#### The data

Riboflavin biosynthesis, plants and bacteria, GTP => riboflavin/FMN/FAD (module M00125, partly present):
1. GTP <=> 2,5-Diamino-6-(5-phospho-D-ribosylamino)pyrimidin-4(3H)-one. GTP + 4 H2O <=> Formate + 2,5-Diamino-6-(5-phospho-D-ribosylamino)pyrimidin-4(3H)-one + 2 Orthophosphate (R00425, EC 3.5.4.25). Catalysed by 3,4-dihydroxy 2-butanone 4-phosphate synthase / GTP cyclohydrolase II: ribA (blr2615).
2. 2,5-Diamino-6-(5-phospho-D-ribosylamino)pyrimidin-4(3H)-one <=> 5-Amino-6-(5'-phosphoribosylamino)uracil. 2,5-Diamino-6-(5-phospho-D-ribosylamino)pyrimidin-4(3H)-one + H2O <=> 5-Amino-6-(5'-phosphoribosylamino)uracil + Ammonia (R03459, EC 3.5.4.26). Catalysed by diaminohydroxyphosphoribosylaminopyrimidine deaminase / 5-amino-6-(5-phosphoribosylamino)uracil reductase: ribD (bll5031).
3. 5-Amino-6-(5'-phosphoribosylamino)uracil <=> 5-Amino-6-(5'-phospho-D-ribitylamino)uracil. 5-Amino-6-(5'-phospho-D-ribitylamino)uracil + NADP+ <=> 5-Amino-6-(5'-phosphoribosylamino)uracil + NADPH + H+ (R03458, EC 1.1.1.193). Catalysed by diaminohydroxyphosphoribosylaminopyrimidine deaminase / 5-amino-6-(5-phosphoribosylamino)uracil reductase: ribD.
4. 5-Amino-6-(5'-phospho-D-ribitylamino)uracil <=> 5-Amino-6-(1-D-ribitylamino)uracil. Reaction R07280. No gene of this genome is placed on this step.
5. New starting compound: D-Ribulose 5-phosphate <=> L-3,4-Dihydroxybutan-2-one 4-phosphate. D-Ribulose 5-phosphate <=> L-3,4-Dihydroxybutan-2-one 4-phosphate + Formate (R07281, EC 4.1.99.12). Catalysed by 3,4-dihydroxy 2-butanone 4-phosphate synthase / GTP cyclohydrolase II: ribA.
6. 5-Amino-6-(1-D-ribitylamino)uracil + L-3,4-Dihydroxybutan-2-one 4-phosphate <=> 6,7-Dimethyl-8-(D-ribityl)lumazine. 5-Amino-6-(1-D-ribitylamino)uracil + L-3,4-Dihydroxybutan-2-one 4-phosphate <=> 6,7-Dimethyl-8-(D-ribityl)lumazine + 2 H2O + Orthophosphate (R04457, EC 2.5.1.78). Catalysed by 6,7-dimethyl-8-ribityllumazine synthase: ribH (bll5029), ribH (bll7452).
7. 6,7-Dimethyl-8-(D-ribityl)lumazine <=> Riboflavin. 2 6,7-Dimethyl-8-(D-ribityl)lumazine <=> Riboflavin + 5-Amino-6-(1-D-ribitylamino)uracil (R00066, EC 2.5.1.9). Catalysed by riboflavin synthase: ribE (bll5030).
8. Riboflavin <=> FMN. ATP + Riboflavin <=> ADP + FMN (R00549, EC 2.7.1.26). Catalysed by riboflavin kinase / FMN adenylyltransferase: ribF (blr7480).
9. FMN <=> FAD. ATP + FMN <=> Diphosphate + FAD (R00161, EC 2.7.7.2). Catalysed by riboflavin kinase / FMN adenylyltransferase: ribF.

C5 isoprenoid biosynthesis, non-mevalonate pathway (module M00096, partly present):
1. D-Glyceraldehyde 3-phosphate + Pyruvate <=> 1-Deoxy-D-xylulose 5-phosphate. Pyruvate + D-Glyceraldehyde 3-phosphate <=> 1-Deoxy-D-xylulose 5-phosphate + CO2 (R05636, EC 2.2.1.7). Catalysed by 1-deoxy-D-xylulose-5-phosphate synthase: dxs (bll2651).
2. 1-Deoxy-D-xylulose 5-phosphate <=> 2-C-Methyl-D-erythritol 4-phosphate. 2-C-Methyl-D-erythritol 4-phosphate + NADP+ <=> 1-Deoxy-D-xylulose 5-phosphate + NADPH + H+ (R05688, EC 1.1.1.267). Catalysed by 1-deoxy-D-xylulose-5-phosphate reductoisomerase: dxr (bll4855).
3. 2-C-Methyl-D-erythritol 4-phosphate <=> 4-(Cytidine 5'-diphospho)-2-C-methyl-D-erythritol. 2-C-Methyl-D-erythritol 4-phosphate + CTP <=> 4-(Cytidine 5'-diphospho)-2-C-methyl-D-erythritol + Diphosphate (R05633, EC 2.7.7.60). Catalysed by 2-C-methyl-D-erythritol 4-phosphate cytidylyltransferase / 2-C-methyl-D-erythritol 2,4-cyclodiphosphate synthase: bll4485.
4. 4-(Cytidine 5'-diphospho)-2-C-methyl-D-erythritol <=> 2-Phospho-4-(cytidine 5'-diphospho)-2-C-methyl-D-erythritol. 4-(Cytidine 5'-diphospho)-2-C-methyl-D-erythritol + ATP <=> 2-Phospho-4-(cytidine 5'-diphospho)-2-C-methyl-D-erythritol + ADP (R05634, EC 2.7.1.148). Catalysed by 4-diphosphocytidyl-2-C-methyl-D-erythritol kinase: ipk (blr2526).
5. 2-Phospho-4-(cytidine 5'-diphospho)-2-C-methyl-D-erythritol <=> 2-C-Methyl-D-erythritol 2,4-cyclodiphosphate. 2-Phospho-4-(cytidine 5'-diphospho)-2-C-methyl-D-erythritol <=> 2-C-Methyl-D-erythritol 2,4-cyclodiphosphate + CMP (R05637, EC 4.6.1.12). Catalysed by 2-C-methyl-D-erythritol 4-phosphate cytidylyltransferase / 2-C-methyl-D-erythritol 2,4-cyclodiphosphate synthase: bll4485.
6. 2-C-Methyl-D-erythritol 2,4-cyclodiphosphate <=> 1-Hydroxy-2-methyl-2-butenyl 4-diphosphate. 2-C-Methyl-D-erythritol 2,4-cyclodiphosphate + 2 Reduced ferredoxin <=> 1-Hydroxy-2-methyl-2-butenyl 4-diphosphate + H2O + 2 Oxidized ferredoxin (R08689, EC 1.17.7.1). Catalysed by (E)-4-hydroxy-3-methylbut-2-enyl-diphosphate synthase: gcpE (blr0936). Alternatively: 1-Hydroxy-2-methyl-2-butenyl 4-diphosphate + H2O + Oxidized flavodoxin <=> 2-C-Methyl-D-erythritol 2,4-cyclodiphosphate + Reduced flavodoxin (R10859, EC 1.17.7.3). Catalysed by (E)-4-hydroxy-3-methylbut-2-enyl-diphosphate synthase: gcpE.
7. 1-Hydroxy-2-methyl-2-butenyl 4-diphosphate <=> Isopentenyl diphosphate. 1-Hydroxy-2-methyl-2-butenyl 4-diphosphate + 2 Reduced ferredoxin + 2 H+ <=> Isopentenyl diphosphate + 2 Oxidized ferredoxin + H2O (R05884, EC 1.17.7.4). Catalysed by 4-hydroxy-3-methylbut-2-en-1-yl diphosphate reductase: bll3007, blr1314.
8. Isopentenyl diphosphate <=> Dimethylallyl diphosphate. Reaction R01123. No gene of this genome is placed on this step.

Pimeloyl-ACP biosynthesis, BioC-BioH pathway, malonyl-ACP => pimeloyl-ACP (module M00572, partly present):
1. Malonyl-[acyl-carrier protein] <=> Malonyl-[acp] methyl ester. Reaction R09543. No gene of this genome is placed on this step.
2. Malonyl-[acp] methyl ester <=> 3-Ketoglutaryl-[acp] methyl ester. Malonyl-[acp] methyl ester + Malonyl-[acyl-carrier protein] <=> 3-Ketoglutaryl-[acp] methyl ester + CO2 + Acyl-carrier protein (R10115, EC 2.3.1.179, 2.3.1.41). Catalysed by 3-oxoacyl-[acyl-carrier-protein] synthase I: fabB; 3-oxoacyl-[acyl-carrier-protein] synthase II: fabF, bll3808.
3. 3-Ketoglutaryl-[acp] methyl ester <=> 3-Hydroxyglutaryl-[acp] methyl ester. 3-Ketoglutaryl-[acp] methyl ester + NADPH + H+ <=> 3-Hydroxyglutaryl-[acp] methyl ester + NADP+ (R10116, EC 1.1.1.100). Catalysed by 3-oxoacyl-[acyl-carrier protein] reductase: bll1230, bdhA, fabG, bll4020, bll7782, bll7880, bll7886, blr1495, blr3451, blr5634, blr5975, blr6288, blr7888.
---
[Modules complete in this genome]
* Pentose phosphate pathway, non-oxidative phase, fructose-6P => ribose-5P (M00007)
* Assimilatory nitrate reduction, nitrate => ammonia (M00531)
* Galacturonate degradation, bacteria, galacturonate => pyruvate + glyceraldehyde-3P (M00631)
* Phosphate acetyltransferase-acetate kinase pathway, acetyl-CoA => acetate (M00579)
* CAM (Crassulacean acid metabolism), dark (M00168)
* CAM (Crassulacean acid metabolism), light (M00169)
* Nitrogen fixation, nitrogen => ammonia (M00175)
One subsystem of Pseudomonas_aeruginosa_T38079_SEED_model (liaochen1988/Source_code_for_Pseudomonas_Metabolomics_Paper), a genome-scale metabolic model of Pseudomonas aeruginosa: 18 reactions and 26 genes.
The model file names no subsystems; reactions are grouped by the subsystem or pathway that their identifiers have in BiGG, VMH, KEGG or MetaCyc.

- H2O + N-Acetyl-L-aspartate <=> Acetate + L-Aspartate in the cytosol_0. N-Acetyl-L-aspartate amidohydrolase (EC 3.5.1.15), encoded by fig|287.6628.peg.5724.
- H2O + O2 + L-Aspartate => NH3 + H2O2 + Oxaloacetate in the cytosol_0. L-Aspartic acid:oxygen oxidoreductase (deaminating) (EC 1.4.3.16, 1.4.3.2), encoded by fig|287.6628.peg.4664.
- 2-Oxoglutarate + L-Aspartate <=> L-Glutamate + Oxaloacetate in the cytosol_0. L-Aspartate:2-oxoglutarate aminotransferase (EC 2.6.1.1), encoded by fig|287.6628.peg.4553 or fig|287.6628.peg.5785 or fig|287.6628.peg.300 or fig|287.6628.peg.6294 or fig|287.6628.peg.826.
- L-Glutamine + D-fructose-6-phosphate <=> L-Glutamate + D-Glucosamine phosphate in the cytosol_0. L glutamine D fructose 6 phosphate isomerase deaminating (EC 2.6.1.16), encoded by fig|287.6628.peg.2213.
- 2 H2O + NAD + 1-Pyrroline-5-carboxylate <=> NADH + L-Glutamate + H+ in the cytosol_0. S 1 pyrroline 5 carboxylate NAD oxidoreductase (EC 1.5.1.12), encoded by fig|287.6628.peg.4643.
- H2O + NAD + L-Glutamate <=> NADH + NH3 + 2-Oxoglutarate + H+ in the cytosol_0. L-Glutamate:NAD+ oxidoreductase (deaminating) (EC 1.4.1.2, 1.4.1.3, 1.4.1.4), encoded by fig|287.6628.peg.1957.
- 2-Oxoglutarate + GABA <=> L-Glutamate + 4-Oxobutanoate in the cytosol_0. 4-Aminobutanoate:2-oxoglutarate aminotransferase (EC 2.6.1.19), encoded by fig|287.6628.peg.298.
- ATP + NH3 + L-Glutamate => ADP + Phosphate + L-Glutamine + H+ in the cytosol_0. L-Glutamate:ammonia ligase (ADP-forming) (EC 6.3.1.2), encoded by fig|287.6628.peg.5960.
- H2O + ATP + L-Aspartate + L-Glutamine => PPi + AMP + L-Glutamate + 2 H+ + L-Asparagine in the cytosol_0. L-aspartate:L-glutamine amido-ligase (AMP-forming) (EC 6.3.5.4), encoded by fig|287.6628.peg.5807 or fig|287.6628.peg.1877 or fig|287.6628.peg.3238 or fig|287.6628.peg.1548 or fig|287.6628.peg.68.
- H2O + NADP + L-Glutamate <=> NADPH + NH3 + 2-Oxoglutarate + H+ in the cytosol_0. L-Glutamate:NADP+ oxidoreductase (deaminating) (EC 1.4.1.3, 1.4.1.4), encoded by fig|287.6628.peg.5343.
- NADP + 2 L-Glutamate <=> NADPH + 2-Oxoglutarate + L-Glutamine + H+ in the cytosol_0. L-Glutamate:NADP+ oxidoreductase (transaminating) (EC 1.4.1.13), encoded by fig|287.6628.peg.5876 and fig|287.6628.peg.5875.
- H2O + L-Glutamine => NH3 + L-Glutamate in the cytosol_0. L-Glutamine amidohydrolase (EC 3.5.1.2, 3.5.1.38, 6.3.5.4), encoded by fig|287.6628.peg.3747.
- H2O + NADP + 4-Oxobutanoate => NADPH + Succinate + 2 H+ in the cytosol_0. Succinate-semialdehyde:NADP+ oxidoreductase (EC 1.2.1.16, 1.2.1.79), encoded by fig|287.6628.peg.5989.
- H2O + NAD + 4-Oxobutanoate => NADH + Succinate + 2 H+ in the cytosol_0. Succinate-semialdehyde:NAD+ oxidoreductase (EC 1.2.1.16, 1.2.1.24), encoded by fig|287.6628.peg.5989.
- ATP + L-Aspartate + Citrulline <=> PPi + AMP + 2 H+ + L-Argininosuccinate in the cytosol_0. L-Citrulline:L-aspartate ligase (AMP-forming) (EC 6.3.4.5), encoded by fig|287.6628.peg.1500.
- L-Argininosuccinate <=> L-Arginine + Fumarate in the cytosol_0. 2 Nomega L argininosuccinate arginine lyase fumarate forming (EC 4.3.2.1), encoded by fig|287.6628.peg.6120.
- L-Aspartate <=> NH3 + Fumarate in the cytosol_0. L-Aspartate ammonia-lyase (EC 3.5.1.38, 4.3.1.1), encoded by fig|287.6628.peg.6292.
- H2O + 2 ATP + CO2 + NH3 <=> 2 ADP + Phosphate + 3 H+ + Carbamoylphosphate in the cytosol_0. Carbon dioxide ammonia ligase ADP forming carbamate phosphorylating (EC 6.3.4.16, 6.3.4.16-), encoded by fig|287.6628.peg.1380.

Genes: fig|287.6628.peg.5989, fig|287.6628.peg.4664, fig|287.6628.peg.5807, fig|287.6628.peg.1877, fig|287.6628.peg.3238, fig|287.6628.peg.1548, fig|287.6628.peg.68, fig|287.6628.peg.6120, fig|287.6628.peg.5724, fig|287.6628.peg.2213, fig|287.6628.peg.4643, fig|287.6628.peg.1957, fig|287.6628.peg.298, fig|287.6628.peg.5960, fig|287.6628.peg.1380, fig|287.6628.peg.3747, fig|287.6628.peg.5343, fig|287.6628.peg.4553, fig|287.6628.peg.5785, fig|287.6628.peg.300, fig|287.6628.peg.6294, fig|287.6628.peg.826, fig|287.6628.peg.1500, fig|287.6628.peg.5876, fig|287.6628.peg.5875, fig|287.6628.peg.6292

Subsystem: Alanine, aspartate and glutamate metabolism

#### Work required
What is asked for is an exact copy of the lines above from the one containing "5. 2-Phospho-4-(cytidine 5'-diphospho)-2-C-methyl-D-erythritol" through the one containing "1. Malonyl-[acyl-carrier protein]", and only those.

#### Answer to this task
5. 2-Phospho-4-(cytidine 5'-diphospho)-2-C-methyl-D-erythritol <=> 2-C-Methyl-D-erythritol 2,4-cyclodiphosphate. 2-Phospho-4-(cytidine 5'-diphospho)-2-C-methyl-D-erythritol <=> 2-C-Methyl-D-erythritol 2,4-cyclodiphosphate + CMP (R05637, EC 4.6.1.12). Catalysed by 2-C-methyl-D-erythritol 4-phosphate cytidylyltransferase / 2-C-methyl-D-erythritol 2,4-cyclodiphosphate synthase: bll4485.
6. 2-C-Methyl-D-erythritol 2,4-cyclodiphosphate <=> 1-Hydroxy-2-methyl-2-butenyl 4-diphosphate. 2-C-Methyl-D-erythritol 2,4-cyclodiphosphate + 2 Reduced ferredoxin <=> 1-Hydroxy-2-methyl-2-butenyl 4-diphosphate + H2O + 2 Oxidized ferredoxin (R08689, EC 1.17.7.1). Catalysed by (E)-4-hydroxy-3-methylbut-2-enyl-diphosphate synthase: gcpE (blr0936). Alternatively: 1-Hydroxy-2-methyl-2-butenyl 4-diphosphate + H2O + Oxidized flavodoxin <=> 2-C-Methyl-D-erythritol 2,4-cyclodiphosphate + Reduced flavodoxin (R10859, EC 1.17.7.3). Catalysed by (E)-4-hydroxy-3-methylbut-2-enyl-diphosphate synthase: gcpE.
7. 1-Hydroxy-2-methyl-2-butenyl 4-diphosphate <=> Isopentenyl diphosphate. 1-Hydroxy-2-methyl-2-butenyl 4-diphosphate + 2 Reduced ferredoxin + 2 H+ <=> Isopentenyl diphosphate + 2 Oxidized ferredoxin + H2O (R05884, EC 1.17.7.4). Catalysed by 4-hydroxy-3-methylbut-2-en-1-yl diphosphate reductase: bll3007, blr1314.
8. Isopentenyl diphosphate <=> Dimethylallyl diphosphate. Reaction R01123. No gene of this genome is placed on this step.

Pimeloyl-ACP biosynthesis, BioC-BioH pathway, malonyl-ACP => pimeloyl-ACP (module M00572, partly present):
1. Malonyl-[acyl-carrier protein] <=> Malonyl-[acp] methyl ester. Reaction R09543. No gene of this genome is placed on this step.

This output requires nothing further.